§ Your goal
Stop at the line containing "The model assigns": every line of the listing from the first up to that one must be set down exactly.

§ Input records
One subsystem of Path2Models BMID000000140802, a genome-scale metabolic model of Nosema ceranae (strain BRL01): 3 reactions and 2 genes.
The model assigns no subsystems; reactions are grouped by the KEGG pathway of their KEGG reaction. Arrows are two-way because the pipeline did not curate directions.

1. Hydrogen selenide:NADP+ oxidoreductase, EC 1.8.1.2, 1.8.1.9
   2 H(+) + 3 H2O + 3 NADP(+) + hydrogen selenide <-> 5 H(+) + selenous acid + 3 NADPH  (intracellular)
   Genes: NCER_101513

2. Selenomethionine:tRNAMet ligase (AMP-forming), EC 6.1.1.10
   diphosphate(3-) + AMP + Sem-tRNA(Met) <-> L-selenomethionine + ATP + tRNA(Met)  (intracellular)
   Genes: NCER_101052

3. methaneselenol:NADP+ oxidoreductase, EC 1.8.1.9
   2 H2O + 2 NADP(+) + methylselenol <-> 2 H(+) + Methylselenic acid + 2 NADPH  (intracellular)
   Genes: NCER_101513

Genes: NCER_101513, NCER_101052

Subsystem: Selenocompound metabolism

§ Reply
One subsystem of Path2Models BMID000000140802, a genome-scale metabolic model of Nosema ceranae (strain BRL01): 3 reactions and 2 genes.
The model assigns no subsystems; reactions are grouped by the KEGG pathway of their KEGG reaction. Arrows are two-way because the pipeline did not curate directions.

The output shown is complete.